Supplemental Information
The influence of quinoxalone on B16 cells observed by inverted microscope
B16 cells were plated onto glass cover slips in 6-well plates and treated with quinoxalone for 48 h. Then, cells were washed twice with PBS, fixed with 1% glutaraldehyde, stained with Hoechst 33342 for 15 min at room temperature. Nuclear morphology was examined by fluorescence microscope.
Fluorescence micrographs of B16 cells
B16 cells were treated without (A) and with quinoxalone (B: 5 μg/mL, C: 10 μg/mL) for 48 h. White arrow were the normal cells in A. White arrow were the apoptosis cells in B and C .
Effect of quinoxalone on DNA of B16 cells
B16 cells were treated with different dose of quinoxalone for 48h. Isolated DNA was analysed in agarose gel electrophoresis as described in Material and Methods. 200 bp DNA ladder marker (novoprotein, China) was used as marker (M) of DNA fragment size.
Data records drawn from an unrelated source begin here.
* D-Galactose <=> Galactitol. D-Galactose + NADPH + H+ <=> Galactitol + NADP+ (R01095, EC 1.1.1.21). Catalysed by aldehyde reductase: LOC308046259, LOC308050300.
* UDP-alpha-D-galactose <=> Lactose. UDP-alpha-D-galactose + D-Glucose <=> UDP + Lactose (R00503, EC 2.4.1.22). Catalysed by beta-1,4-galactosyltransferase 1: B4GALT1; beta-1,4-galactosyltransferase 2: B4GALT2.
* Lactose <=> alpha-D-Glucose + D-Galactose. Lactose + H2O <=> alpha-D-Glucose + D-Galactose (R01678, EC 3.2.1.108, 3.2.1.23). Catalysed by lactase-phlorizin hydrolase: LCT (308042086); beta-galactosidase: GLB1.
* Raffinose <=> Sucrose. Raffinose + H2O <=> D-Galactose + Sucrose (R01103, EC 3.2.1.22). Catalysed by alpha-galactosidase: GLA (308045386).
* Melibiose <=> D-Glucose. Melibiose + H2O <=> D-Galactose + D-Glucose (R01101, EC 3.2.1.22). Catalysed by alpha-galactosidase: GLA.
* D-Gal alpha 1->6D-Gal alpha 1->6D-Glucose <=> D-Galactose. D-Gal alpha 1->6D-Gal alpha 1->6D-Glucose + H2O <=> D-Galactose + Melibiose (R05549, EC 3.2.1.22). Catalysed by alpha-galactosidase: GLA.
* Raffinose <=> Stachyose. Stachyose + H2O <=> Raffinose + D-Galactose (R03634, EC 3.2.1.22). Catalysed by alpha-galactosidase: GLA.
* sn-Glycerol 3-phosphate <=> Glycerone phosphate. sn-Glycerol 3-phosphate + NAD+ <=> Glycerone phosphate + NADH + H+ (R00842, EC 1.1.1.8). Catalysed by glycerol-3-phosphate dehydrogenase (NAD+): GPD1L (308038164), LOC308041913 (308041913), GPD1 (308050360).
* 1-Organyl-2-lyso-sn-glycero-3-phosphocholine <=> 1-Radyl-2-acyl-sn-glycero-3-phosphocholine. 1-Radyl-2-acyl-sn-glycero-3-phosphocholine + H2O <=> 1-Organyl-2-lyso-sn-glycero-3-phosphocholine + Carboxylate (R07387, EC 3.1.1.4). Catalysed by secretory phospholipase A2: PLA2G12A, PLA2G12B, PLA2G10, PLA2G1B, LOC308047152, LOC308049303; phospholipase B1, membrane-associated: PLB1; cytosolic phospholipase A2: PLA2G4F, LOC308040738, LOC308040739, LOC308040741, LOC308040874, LOC308040876, LOC308040877, LOC308040878, LOC308040879, PLA2G4A.
* N-Acetyl-D-glucosamine 6-phosphate <=> D-Glucosamine 6-phosphate. N-Acetyl-D-glucosamine 6-phosphate + H2O <=> D-Glucosamine 6-phosphate + Acetate (R02059, EC 3.5.1.25). Catalysed by N-acetylglucosamine-6-phosphate deacetylase: AMDHD2 (308046103).
* cis-4-Hydroxy-D-proline <=> 1-Pyrroline-4-hydroxy-2-carboxylate. cis-4-Hydroxy-D-proline + Oxygen <=> 1-Pyrroline-4-hydroxy-2-carboxylate + Hydrogen peroxide (R04221, EC 1.4.3.3). Catalysed by D-amino-acid oxidase: DAO.
* Phytic acid <=> 1-Diphosinositol pentakisphosphate. ATP + Phytic acid <=> ADP + 1-Diphosinositol pentakisphosphate (R05799, EC 2.7.4.24). Catalysed by inositol-hexakisphosphate/diphosphoinositol-pentakisphosphate 1-kinase: PPIP5K1 (308044496), PPIP5K2 (308052096).
* 5-PP-InsP5 <=> 1D-myo-Inositol 1,5-bis(diphosphate) 2,3,4,6-tetrakisphosphate. ATP + 5-PP-InsP5 <=> ADP + 1D-myo-Inositol 1,5-bis(diphosphate) 2,3,4,6-tetrakisphosphate (R08964, EC 2.7.4.24). Catalysed by inositol-hexakisphosphate/diphosphoinositol-pentakisphosphate 1-kinase: PPIP5K1, PPIP5K2.
One subsystem of AGORA2 Neisseria sicca 4320, a genome-scale metabolic model of Neisseria sicca 4320, version 2.01: 4 reactions and 3 genes.
Reactions are grouped by the subsystem they have in other AGORA2 strains.

1. Dimethylallyltranstransferase, EC 2.5.1.1
   Dimethylallyl diphosphate + Isopentenyl diphosphate → Geranyl diphosphate + Diphosphate  (cytoplasm)
   Genes: NSCA4_RS0103310 and unknown gene and NSCA4_RS0101335 and unknown gene

2. Geranyltranstransferase, EC 2.5.1.10
   Geranyl diphosphate + Isopentenyl diphosphate → Farnesyl diphosphate + Diphosphate  (cytoplasm)
   Genes: NSCA4_RS0101335 and unknown gene and NSCA4_RS0103310 and unknown gene

3. Farnesyltranstransferase, EC 2.5.1.29
   Farnesyl diphosphate + Isopentenyl diphosphate → 2-trans,6-trans,10-trans-geranylgeranyl diphosphate(3-) + Diphosphate  (cytoplasm)
   Genes: NSCA4_RS0101335

4. Farnesyltranstransferase (Trans, Trans, Cis-Geranylgeranyl Diphosphate-Generating), EC 2.5.1.-
   Farnesyl diphosphate + Isopentenyl diphosphate → Diphosphate + trans,trans,cis-Geranylgeranyl diphosphate  (cytoplasm)
   Genes: NSCA4_RS0103785

Subsystem: Cholesterol metabolism
Mismatch repair - Shewanella sp. YLB-09
KEGG pathway shey03430
Organism: Shewanella sp. YLB-09 (Prokaryotes > Bacteria > other Gammaproteobacteria > Shewanella)
Only part of this genome's gene assignments is listed here.
Class: Genetic Information Processing > Replication and repair

Genes
dnaE (FS418_18595): DNA polymerase III subunit alpha [K02337; EC 2.7.7.7]
dnaN (FS418_00010): DNA polymerase III subunit beta [K02338; EC 2.7.7.7]
recJ (FS418_06055): single-stranded-DNA-specific exonuclease [K07462; EC 3.1.-.-]
Cardiolipin Biosynthesis CL(15:0/a-15:0/a-21:0/22:0) (SMP0222491)

Organism: Homo sapiens
Category: Metabolite Pathway / Metabolic

Description:
Cardiolipin (CL) is an important component of the inner mitochondrial membrane where it constitutes about 20% of the total lipid composition. It is essential for the optimal function of numerous enzymes that are involved in mitochondrial energy metabolism (Wikipedia). Cardiolipin biosynthesis occurs mainly in the mitochondria, but there also exists an alternative synthesis route for CDP-diacylglycerol that takes place in the endoplasmic reticulum. This second route may supplement this pathway. All membrane-localized enzymes are coloured dark green in the image. First, dihydroxyacetone phosphate (or glycerone phosphate) from glycolysis is used by the cytosolic enzyme glycerol-3-phosphate dehydrogenase [NAD(+)] to synthesize sn-glycerol 3-phosphate. Second, the mitochondrial outer membrane enzyme glycerol-3-phosphate acyltransferase esterifies an acyl-group to the sn-1 position of sn-glycerol 3-phosphate to form 1-acyl-sn-glycerol 3-phosphate (lysophosphatidic acid or LPA). Third, the enzyme 1-acyl-sn-glycerol-3-phosphate acyltransferase converts LPA into phosphatidic acid (PA or 1,2-diacyl-sn-glycerol 3-phosphate) by esterifying an acyl-group to the sn-2 position of the glycerol backbone. PA is then transferred to the inner mitochondrial membrane to continue cardiolipin synthesis. Fourth, magnesium-dependent phosphatidate cytidylyltransferase catalyzes the conversion of PA into CDP-diacylglycerol. Fifth, CDP-diacylglycerol--glycerol-3-phosphate 3-phosphatidyltransferase synthesizes phosphatidylglycerophosphate (PGP). Sixth, phosphatidylglycerophosphatase and protein-tyrosine phosphatase dephosphorylates PGP to form phosphatidylglycerol (PG). Last, cardiolipin synthase catalyzes the synthesis of cardiolipin by transferring a phosphatidyl group from a second CDP-diacylglycerol to PG. It requires a divalent metal cation cofactor.

Reactions among these elements:
1. Dihydroxyacetone phosphate + NADH => Glycerol 3-phosphate + NAD; catalysed by Glycerol-3-phosphate dehydrogenase [NAD(+)], cytoplasmic (GPD1)
2. CDP-DG(15:0/15:0) + Glycerol 3-phosphate => PGP(15:0/15:0) + Cytidine monophosphate; catalysed by CDP-diacylglycerol--glycerol-3-phosphate 3-phosphatidyltransferase, mitochondrial

Proteins:
Glycerol-3-phosphate dehydrogenase [NAD(+)], cytoplasmic (GPD1, P21695); 1-Acyl-sn-glycerol-3-phosphate acyltransferase epsilon (AGPAT5, Q9NUQ2); Phosphatidate cytidylyltransferase 2 (CDS2, O95674); CDP-diacylglycerol--glycerol-3-phosphate 3-phosphatidyltransferase, mitochondrial (PGS1, Q32NB8); Phosphatidylglycerophosphatase and protein-tyrosine phosphatase 1 (PTPMT1, Q8WUK0); Cardiolipin synthase (CRLS1, Q9UJA2); Glycerol-3-phosphate acyltransferase

Genes in the diagram:
GPAM

Metabolites:
CDP-DG(15:0/15:0); Coenzyme A; Cytidine monophosphate; Cytidine triphosphate; Dihydroxyacetone phosphate; Glycerol 3-phosphate; Hydrogen Ion; LysoPA(15:0/0:0); NAD; NADH; Oleoyl-CoA; PA(15:0/15:0); PG(16:0/16:0); PGP(15:0/15:0); Phosphate; Pyrophosphate; Tetradecanoyl-CoA ; Water

References:
PMID 16678169, PMID 21173190, PMID 22409430, PMID 18238778, PMID 24549054, PMID 7772607, PMID 14702039, PMID 17974005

Effect of quinoxalone on mitochondrial transmembrane potential in B16 cells
After treatment without (A,control) and with 2.5 µg/mL (B) , 5 µg/mL(C), 10 µg/mL (D) quinoxalone for 48 h, the cells were double-stained with Rhodamine-123 and PI for 30 min, respectively. The percentages of PI negative and low-staining (Rh123-PI-) group represent the apoptotic cell group.
Effect of quinoxalone on the expression of Bax, Bcl-2 and P53 protein
Cells were treated without (control) and with 5, 10 µg/mL quinoxalone for 48 h. After washing with 75% ethanol, the cells were respectively incubated with anti-Bcl-2 antibody, anti-Bax antibody and anti-53 antibody. Then, the cells were incubated with FITC-conjugated secondary goat anti-mouse IgG. Bax (A), Bcl-2 (B) and p53 (C) levels were checked by flow cytometry.